06.12.2009

Nationalisation et maintien du capital structurel étatique

A l’origine d’une société à vocation progressiste (qui évolue vers « mieux ») se trouve la mise en commun des moyens de subsistance, l’organisation de la vie sociale autour de ses moyens et la constitution d’un organe dirigeant chargé de définir les priorités, d’encadrer la production et la consommation de ses ressources, de guider la communauté.

Le seul monopole de « la violence » ne peut suffire à maintenir un État stable et une société pérenne et prospère. Comme évoqué dans une réponse au sujet de la drogue et des activités criminelles, L'État doit encadrer tous les aspects de la vie sociale humaine dont fait partie l’économie, qui n’est autre que la somme des moyens de subsistance, la gestion des ressources naturelles et humaines ainsi que leur exploitation dans l’objectif constant d’améliorer les conditions de vie et d’harmonie de l’Homme au sein de la Nature (de l’humanité dans son habitat).
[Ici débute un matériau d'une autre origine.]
Starch and sucrose metabolism in an organism or community that the file does not name
Subsystem of S70_minglc_871_04-11-2021 (andreas-wagner-uzh/community-assembly-2022), a genome-scale metabolic model of an organism or community that the file does not name. It holds 3 reactions.
The model file names no subsystems; reactions are grouped by the subsystem or pathway that their identifiers have in BiGG, VMH, KEGG or MetaCyc.

1. alpha,alpha-Trehalose:orthophosphate beta-D-glucosyltransferase (R02727)
   Phosphate + tre -> D-Glucose + beta-D-Glucose 1-phosphate  (cytosol)

2. ADPglucose sugarphosphohydrolase (R00951)
   H2O + ADPglucose -> AMP + Glucose-1-phosphate  (cytosol)

3. beta-D-Glucoside glucohydrolase (R00026)
   H2O + CELB -> 2 beta-D-Glucose  (cytosol)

Reprise du billet « Royautique » : les fonctions régaliennes visant à maintenir la paix, l'ordre public et la sécurité du territoire pour permettre aux individus d'exercer leurs libertés ne suffisent pas ! Aux fonctions militaires, diplomatiques, judiciaires et policières doivent s’ajouter en
monopoles :
- la production et régulation de la monnaie (pour contrôler la base des échanges économiques, maintenir « le pouvoir d’achat » et l’accès aux denrées),
- la détention des unités de productions énergétiques (la maîtrise des énergies est essentielle au développement d’une civilisation et ne doit en aucun cas sortir du domaine étatique),
- la gestion des réseaux routiers et de transports ferrés (pour une circulation efficiente et sécurisée des citoyens à travers le territoire),
- l’exercice de l’éducation public (pour garantir l’apprentissage de la citoyenneté, cf. « éducation citoyenne ») et des soins médicaux (seul moyen de garantir qualité et universalité d’accès),
l’exploitation et la distribution de l’eau (cette ressource indispensable à la vie humaine ne peut être sous domination privée !),
- la régulation et le contrôle qualitatif des denrées alimentaires (pour en garantir la qualité sanitaire et nutritive, empêcher la surproduction et le gaspillage).

L’abandon de ces secteurs et prérogatives par un État revient à transférer une part importante de son pouvoir, le plaçant, ainsi que tous les citoyens, en situation de dépendance vis-à-vis d’intérêts privés !

De même, au moins un média couvrant tous les vecteurs de diffusion doit être propriété exclusive de l’État, afin de permettre une transmission objective d’informations servant les intérêts nationaux et non des groupes privés, sans réclame commerciale et sans pression financière mettant en péril l’intégrité des journalistes (cf. « Déontologie des journalistes »). Afin de servir de balise, de référence dans un domaine essentiel, la communication entre État et citoyens.